Shares of Zoom Video Communications (NASDAQ:ZM), Fastly (NYSE:FSLY), and Square (NYSE:SQ) were all hit hard on Tuesday. The three stocks were pummeled along with a broader-market sell-off that was led by tech and growth stocks.
A sell-off in growth and tech stocks today was likely due to a number of reasons, including inflation fears, worries about potential future tax hikes, and an overall downward trend for growth stocks in general recently.
Shares of Zoom, Fastly, and Square fell as much as 4.8%, 7.1%, and 6.2%, respectively, though the stocks were down about 3.9%, 4.6%, and 5.3% as of 1:56 p.m. EDT.

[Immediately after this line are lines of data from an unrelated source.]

Organism: Chenopodium quinoa
Source: MapMan bin assignment (MapMan store resource 546)

Subgroup 1 (6):
aur62004467-ra, aur62015654-ra, aur62020548-ra, aur62021970-ra, aur62035392-ra, aur62036079-ra

E1 (4):
aur62036249-ra, aur62030784-ra, aur62030510-ra, aur62009697-ra

E2 (30):
aur62001400-ra, aur62004113-ra, aur62004380-ra, aur62005739-ra, aur62007969-ra, aur62008245-ra, aur62008246-ra, aur62008370-ra, aur62010709-ra, aur62016122-ra, aur62017179-ra, aur62018450-ra, aur62019520-ra, aur62020984-ra, aur62022586-ra, aur62025612-ra, aur62027259-ra, aur62028822-ra, aur62029535-ra, aur62030998-ra, aur62030999-ra, aur62034529-ra, aur62034792-ra, aur62036119-ra, aur62038934-ra,
aur62039007-ra, aur62041394-ra, aur62043500-ra, aur62043999-ra, aur62044412-ra

E3 activities (337):
aur62000103-ra, aur62000242-ra, aur62000277-ra, aur62000461-ra, aur62000498-ra, aur62000655-ra, aur62000756-ra, aur62000873-ra, aur62000874-ra, aur62000875-ra, aur62000876-ra, aur62000877-ra, aur62000878-ra, aur62000879-ra, aur62000880-ra, aur62000885-ra, aur62000887-ra, aur62001175-ra, aur62001176-ra, aur62001222-ra, aur62001270-ra, aur62001298-ra, aur62001395-ra, aur62001479-ra, aur62001555-ra,
aur62001556-ra, aur62001630-ra, aur62001654-ra, aur62001799-ra, aur62001806-ra, aur62002144-ra, aur62002199-ra, aur62002279-ra, aur62002391-ra, aur62002590-ra, aur62002840-ra, aur62003040-ra, aur62003267-ra, aur62003612-ra, aur62003619-ra, aur62003956-ra, aur62004065-ra, aur62004133-ra, aur62004304-ra, aur62004389-ra, aur62004417-ra, aur62004499-ra, aur62005087-ra, aur62005088-ra, aur62005096-ra,
aur62005097-ra, aur62005098-ra, aur62005100-ra, aur62005101-ra, aur62005102-ra, aur62005103-ra, aur62005212-ra, aur62005298-ra, aur62005368-ra, aur62005510-ra, aur62005546-ra, aur62005549-ra, aur62005592-ra, aur62005790-ra, aur62006091-ra, aur62006389-ra, aur62006455-ra, aur62006509-ra, aur62006624-ra, aur62006844-ra, aur62007008-ra, aur62007241-ra, aur62007316-ra, aur62007578-ra, aur62007677-ra,
aur62007848-ra, aur62007949-ra, aur62008022-ra, aur62008231-ra, aur62008244-ra, aur62008281-ra, aur62008299-ra, aur62008342-ra, aur62008419-ra, aur62008443-ra, aur62008484-ra, aur62008581-ra, aur62009069-ra, aur62009586-ra, aur62009592-ra, aur62009886-ra, aur62009952-ra, aur62009953-ra, aur62010051-ra, aur62010177-ra, aur62010239-ra, aur62010243-ra, aur62010635-ra, aur62010717-ra, aur62010859-ra,
aur62010933-ra, aur62010949-ra, aur62011035-ra, aur62011375-ra, aur62011386-ra, aur62011610-ra, aur62011725-ra, aur62011734-ra, aur62011819-ra, aur62011846-ra, aur62011847-ra, aur62011849-ra, aur62011883-ra, aur62012018-ra, aur62012053-ra, aur62012121-ra, aur62012553-ra, aur62012798-ra, aur62012903-ra, aur62013042-ra, aur62013178-ra, aur62013209-ra, aur62013222-ra, aur62013394-ra, aur62013534-ra,
aur62013696-ra, aur62013786-ra, aur62014020-ra, aur62014138-ra, aur62014252-ra, aur62014369-ra, aur62014569-ra, aur62014646-ra, aur62014799-ra, aur62014815-ra, aur62015182-ra, aur62015272-ra, aur62015353-ra, aur62015417-ra, aur62015503-ra, aur62015562-ra, aur62016011-ra, aur62016025-ra, aur62016427-ra, aur62016599-ra, aur62016674-ra, aur62016683-ra, aur62016684-ra, aur62016990-ra, aur62017010-ra,
aur62017118-ra, aur62017637-ra, aur62017719-ra, aur62017722-ra, aur62017929-ra, aur62018069-ra, aur62018440-ra, aur62018530-ra, aur62018689-ra, aur62018702-ra, aur62018759-ra, aur62018970-ra, aur62018981-ra, aur62018985-ra, aur62018986-ra, aur62018987-ra, aur62018988-ra, aur62019112-ra, aur62019402-ra, aur62019508-ra, aur62019857-ra, aur62019872-ra, aur62020122-ra, aur62020149-ra, aur62020225-ra,
aur62020226-ra, aur62020599-ra, aur62020888-ra, aur62020994-ra, aur62021218-ra, aur62021230-ra, aur62021327-ra, aur62021445-ra, aur62021602-ra, aur62021647-ra, aur62021676-ra, aur62021756-ra, aur62021854-ra, aur62022098-ra, aur62022149-ra, aur62022150-ra, aur62022596-ra, aur62022754-ra, aur62023061-ra, aur62023206-ra, aur62023210-ra, aur62023256-ra, aur62023370-ra, aur62023454-ra, aur62023797-ra,
aur62024069-ra, aur62024136-ra, aur62024183-ra, aur62024187-ra, aur62024232-ra, aur62024567-ra, aur62024663-ra, aur62024688-ra, aur62024689-ra, aur62024690-ra, aur62024693-ra, aur62024724-ra, aur62024842-ra, aur62024853-ra, aur62024991-ra, aur62025020-ra, aur62025334-ra, aur62025578-ra, aur62025610-ra, aur62025736-ra, aur62026228-ra, aur62026345-ra, aur62026410-ra, aur62026832-ra, aur62026848-ra,
aur62027195-ra, aur62027198-ra, aur62027200-ra, aur62027263-ra, aur62027811-ra, aur62027822-ra, aur62027827-ra, aur62027828-ra, aur62027829-ra, aur62028434-ra, aur62028588-ra, aur62028589-ra, aur62028771-ra, aur62029148-ra, aur62029161-ra, aur62029377-ra, aur62029811-ra, aur62029913-ra, aur62030014-ra, aur62030090-ra, aur62030729-ra, aur62030730-ra, aur62030985-ra, aur62030997-ra, aur62031041-ra,
aur62031061-ra, aur62032080-ra, aur62032191-ra, aur62032315-ra, aur62032316-ra, aur62032366-ra, aur62032377-ra, aur62032388-ra, aur62032795-ra, aur62032957-ra, aur62032960-ra, aur62033243-ra, aur62033362-ra, aur62033408-ra, aur62033697-ra, aur62033734-ra, aur62033735-ra, aur62033794-ra, aur62033862-ra, aur62034284-ra, aur62034998-ra, aur62035142-ra, aur62035360-ra, aur62036129-ra, aur62036368-ra,
aur62036370-ra, aur62036471-ra, aur62036783-ra, aur62036831-ra, aur62036956-ra, aur62037201-ra, aur62037220-ra, aur62037305-ra, aur62037354-ra, aur62037468-ra, aur62037922-ra, aur62037970-ra, aur62038005-ra, aur62038215-ra, aur62038269-ra, aur62038475-ra, aur62038545-ra, aur62038656-ra, aur62038831-ra, aur62038895-ra, aur62038896-ra, aur62039047-ra, aur62039488-ra, aur62039629-ra, aur62039748-ra,
aur62039749-ra, aur62039780-ra, aur62039965-ra, aur62039966-ra, aur62040018-ra, aur62040177-ra, aur62040361-ra, aur62040363-ra, aur62040492-ra, aur62040547-ra, aur62040715-ra, aur62040728-ra, aur62040767-ra, aur62041030-ra, aur62041218-ra, aur62041245-ra, aur62041485-ra, aur62041781-ra, aur62041812-ra, aur62041853-ra, aur62042285-ra, aur62042384-ra, aur62042486-ra, aur62042546-ra, aur62042575-ra,
aur62042578-ra, aur62042727-ra, aur62042847-ra, aur62043132-ra, aur62043145-ra, aur62043677-ra, aur62043996-ra, aur62044099-ra, aur62044198-ra, aur62044528-ra, aur62044672-ra, aur62044685-ra

Polyubiquitination (15):
aur62024232-ra, aur62017516-ra, aur62005510-ra, aur62015059-ra, aur62001814-ra, aur62027818-ra, aur62020249-ra, aur62009600-ra, aur62013127-ra, aur62001533-ra, aur62006844-ra, aur62041030-ra, aur62009599-ra, aur62000498-ra, aur62028434-ra

Regulatory (DA1) of receptor activity (4):
aur62008031-ra, aur62003209-ra, aur62022790-ra, aur62012151-ra

MapMan bin: Protein homeostasis > ubiquitin-proteasome system > ubiquitin-fold protein conjugation > ubiquitin conjugation (ubiquitylation)
Identifier: 19.2.2.1
Parent terms: is a Protein homeostasis > ubiquitin-proteasome system > ubiquitin-fold protein conjugation
Child terms with annotated genes: Protein homeostasis > ubiquitin-proteasome system > ubiquitin-fold protein conjugation > ubiquitin conjugation (ubiquitylation) > ubiquitin-fold protein (UBQ) (6); Protein homeostasis > ubiquitin-proteasome system > ubiquitin-fold protein conjugation > ubiquitin conjugation (ubiquitylation) > ubiquitin-activating E1 protein (UBA) (4); Protein homeostasis > ubiquitin-proteasome system > ubiquitin-fold protein conjugation > ubiquitin conjugation (ubiquitylation) > ubiquitin-conjugating E2 protein (UBC) (30); Protein homeostasis > ubiquitin-proteasome system > ubiquitin-fold protein conjugation > ubiquitin conjugation (ubiquitylation) > ubiquitin-ligase E3 activities (337); Protein homeostasis > ubiquitin-proteasome system > ubiquitin-fold protein conjugation > ubiquitin conjugation (ubiquitylation) > polyubiquitination (15); Protein homeostasis > ubiquitin-proteasome system > ubiquitin-fold protein conjugation > ubiquitin conjugation (ubiquitylation) > regulatory protein (DA1) of ubiquitin receptor activity (4)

Growth stocks haven't fared well since January and early February, when many of them were hovering around all-time highs. The market has punished these stocks following their stellar performance last year after many of them more than doubled. Shares of video collaboration platform provider Zoom, edge computing specialist Fastly, and fintech company Square, for instance, surged 400%, 335%, and 250%, respectively. It's not too surprising, therefore, that these stocks have taken a breather recently.
Of course, worries about inflation and interest rates continue to weigh on stocks as well, giving investors even more reasons to do some profit-taking.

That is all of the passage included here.